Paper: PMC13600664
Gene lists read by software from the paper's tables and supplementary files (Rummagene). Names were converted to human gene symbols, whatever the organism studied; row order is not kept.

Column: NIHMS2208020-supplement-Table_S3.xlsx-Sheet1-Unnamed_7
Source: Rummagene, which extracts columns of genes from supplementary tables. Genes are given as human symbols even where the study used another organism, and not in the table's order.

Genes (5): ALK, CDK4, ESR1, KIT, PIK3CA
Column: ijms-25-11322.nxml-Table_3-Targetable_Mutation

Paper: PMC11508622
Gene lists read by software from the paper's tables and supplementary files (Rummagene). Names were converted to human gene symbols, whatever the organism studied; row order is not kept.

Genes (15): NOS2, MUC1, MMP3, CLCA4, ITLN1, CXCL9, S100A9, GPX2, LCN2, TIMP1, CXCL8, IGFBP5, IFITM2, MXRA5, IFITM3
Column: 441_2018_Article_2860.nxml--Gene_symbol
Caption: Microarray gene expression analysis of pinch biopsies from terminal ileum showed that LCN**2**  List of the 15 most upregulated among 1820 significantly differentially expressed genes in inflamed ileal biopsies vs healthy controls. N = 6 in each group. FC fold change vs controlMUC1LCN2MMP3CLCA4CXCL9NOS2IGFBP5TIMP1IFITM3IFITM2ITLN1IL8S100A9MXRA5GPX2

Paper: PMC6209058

══════

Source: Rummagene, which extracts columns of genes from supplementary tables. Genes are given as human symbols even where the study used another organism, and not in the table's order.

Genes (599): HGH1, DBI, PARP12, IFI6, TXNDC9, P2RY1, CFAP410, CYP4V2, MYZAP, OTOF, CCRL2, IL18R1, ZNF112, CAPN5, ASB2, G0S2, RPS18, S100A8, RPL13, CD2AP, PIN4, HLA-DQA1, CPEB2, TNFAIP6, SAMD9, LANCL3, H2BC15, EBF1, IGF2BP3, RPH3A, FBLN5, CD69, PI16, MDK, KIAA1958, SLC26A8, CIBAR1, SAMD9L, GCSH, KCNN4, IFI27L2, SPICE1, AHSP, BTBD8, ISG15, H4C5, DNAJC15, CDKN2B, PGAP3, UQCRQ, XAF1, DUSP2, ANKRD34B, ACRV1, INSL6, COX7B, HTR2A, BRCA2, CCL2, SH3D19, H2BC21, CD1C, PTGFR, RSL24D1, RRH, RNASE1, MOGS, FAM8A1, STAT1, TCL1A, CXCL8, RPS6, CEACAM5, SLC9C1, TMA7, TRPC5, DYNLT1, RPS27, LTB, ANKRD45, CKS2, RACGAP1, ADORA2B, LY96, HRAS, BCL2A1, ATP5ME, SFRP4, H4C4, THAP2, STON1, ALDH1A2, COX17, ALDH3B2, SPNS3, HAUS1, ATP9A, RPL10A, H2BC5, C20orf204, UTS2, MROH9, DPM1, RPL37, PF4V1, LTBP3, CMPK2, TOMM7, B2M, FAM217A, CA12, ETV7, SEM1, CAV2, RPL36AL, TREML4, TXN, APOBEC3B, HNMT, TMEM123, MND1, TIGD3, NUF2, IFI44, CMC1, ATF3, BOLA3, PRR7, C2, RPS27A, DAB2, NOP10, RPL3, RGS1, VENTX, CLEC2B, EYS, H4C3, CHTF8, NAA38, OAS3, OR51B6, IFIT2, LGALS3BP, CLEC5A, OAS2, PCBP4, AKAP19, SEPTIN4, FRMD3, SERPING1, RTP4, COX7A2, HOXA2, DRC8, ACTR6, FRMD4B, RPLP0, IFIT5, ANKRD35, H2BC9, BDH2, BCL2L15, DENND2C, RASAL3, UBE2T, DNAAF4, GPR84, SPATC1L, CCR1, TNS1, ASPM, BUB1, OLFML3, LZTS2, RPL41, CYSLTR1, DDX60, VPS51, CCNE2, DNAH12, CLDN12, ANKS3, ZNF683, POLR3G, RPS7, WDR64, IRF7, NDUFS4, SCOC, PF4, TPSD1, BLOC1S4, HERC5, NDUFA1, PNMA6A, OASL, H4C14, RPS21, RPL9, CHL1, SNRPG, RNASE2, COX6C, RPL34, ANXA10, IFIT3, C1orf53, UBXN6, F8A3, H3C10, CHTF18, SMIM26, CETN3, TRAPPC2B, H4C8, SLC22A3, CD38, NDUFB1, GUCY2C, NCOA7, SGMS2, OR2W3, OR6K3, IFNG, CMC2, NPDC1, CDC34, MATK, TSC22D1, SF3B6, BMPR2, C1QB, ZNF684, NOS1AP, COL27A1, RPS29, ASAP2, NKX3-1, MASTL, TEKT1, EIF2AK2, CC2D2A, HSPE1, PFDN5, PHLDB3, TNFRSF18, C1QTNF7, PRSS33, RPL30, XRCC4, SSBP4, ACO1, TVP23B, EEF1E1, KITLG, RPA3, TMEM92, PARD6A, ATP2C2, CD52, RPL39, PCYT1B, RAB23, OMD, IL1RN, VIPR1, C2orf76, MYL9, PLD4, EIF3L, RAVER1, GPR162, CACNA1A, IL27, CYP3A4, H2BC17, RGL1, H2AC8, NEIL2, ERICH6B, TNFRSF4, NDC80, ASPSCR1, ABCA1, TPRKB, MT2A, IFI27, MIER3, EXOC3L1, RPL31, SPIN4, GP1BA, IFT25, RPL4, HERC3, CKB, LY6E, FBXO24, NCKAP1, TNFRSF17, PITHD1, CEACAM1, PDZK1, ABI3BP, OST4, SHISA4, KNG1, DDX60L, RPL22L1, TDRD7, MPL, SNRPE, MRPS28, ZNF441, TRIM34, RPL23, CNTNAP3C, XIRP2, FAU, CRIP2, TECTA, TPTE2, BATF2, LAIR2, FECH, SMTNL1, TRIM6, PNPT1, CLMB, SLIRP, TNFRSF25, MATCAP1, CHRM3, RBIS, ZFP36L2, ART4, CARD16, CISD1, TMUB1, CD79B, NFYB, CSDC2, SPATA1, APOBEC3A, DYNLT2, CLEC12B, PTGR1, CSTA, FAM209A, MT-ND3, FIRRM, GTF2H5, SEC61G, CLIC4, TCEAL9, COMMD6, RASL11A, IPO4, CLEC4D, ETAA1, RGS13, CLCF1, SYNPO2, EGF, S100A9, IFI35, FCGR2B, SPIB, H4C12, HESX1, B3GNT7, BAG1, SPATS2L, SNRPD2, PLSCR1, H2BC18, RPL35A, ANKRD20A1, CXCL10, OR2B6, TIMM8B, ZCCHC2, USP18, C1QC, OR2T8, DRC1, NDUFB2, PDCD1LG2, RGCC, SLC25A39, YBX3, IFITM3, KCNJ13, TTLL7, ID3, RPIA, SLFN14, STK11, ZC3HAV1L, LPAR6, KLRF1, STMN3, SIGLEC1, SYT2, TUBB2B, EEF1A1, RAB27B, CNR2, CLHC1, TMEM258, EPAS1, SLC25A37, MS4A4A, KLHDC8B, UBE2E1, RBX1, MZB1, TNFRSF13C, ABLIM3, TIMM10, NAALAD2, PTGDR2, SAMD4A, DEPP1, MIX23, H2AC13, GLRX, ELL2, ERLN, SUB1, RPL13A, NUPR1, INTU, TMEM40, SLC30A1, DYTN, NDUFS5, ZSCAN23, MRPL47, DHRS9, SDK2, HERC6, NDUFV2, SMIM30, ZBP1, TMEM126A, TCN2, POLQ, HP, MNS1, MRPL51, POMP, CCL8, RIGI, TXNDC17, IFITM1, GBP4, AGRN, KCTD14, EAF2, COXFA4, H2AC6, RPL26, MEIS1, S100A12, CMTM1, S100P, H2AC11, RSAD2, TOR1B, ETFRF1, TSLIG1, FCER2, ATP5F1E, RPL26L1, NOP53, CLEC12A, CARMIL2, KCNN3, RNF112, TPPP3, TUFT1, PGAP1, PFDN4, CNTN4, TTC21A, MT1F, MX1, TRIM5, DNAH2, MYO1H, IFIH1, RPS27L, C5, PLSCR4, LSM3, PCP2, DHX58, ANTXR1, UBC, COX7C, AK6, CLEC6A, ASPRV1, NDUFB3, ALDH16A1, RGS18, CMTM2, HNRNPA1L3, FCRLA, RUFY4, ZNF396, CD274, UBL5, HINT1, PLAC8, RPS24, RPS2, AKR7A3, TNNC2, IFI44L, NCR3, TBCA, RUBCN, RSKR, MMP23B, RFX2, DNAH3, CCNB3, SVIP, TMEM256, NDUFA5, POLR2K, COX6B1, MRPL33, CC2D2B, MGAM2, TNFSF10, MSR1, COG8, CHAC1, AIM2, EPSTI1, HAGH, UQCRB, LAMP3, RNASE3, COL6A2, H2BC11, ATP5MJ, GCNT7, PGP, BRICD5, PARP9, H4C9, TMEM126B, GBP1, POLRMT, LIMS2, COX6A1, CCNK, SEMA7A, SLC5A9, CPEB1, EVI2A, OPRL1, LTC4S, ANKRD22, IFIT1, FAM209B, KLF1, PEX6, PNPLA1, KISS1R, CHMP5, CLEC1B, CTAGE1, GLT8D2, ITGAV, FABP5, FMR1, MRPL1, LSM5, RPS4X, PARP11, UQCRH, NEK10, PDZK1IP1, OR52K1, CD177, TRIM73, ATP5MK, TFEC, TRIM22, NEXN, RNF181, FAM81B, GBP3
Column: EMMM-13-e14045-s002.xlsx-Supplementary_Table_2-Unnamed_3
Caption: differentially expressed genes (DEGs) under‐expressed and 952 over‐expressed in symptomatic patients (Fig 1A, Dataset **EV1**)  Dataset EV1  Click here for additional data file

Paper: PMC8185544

══════

What is asked for is an exact copy of the lines above from the one containing "Caption: differentially expressed" through the one containing "Paper: PMC8185544", and only those.

Caption: differentially expressed genes (DEGs) under‐expressed and 952 over‐expressed in symptomatic patients (Fig 1A, Dataset **EV1**)  Dataset EV1  Click here for additional data file

Paper: PMC8185544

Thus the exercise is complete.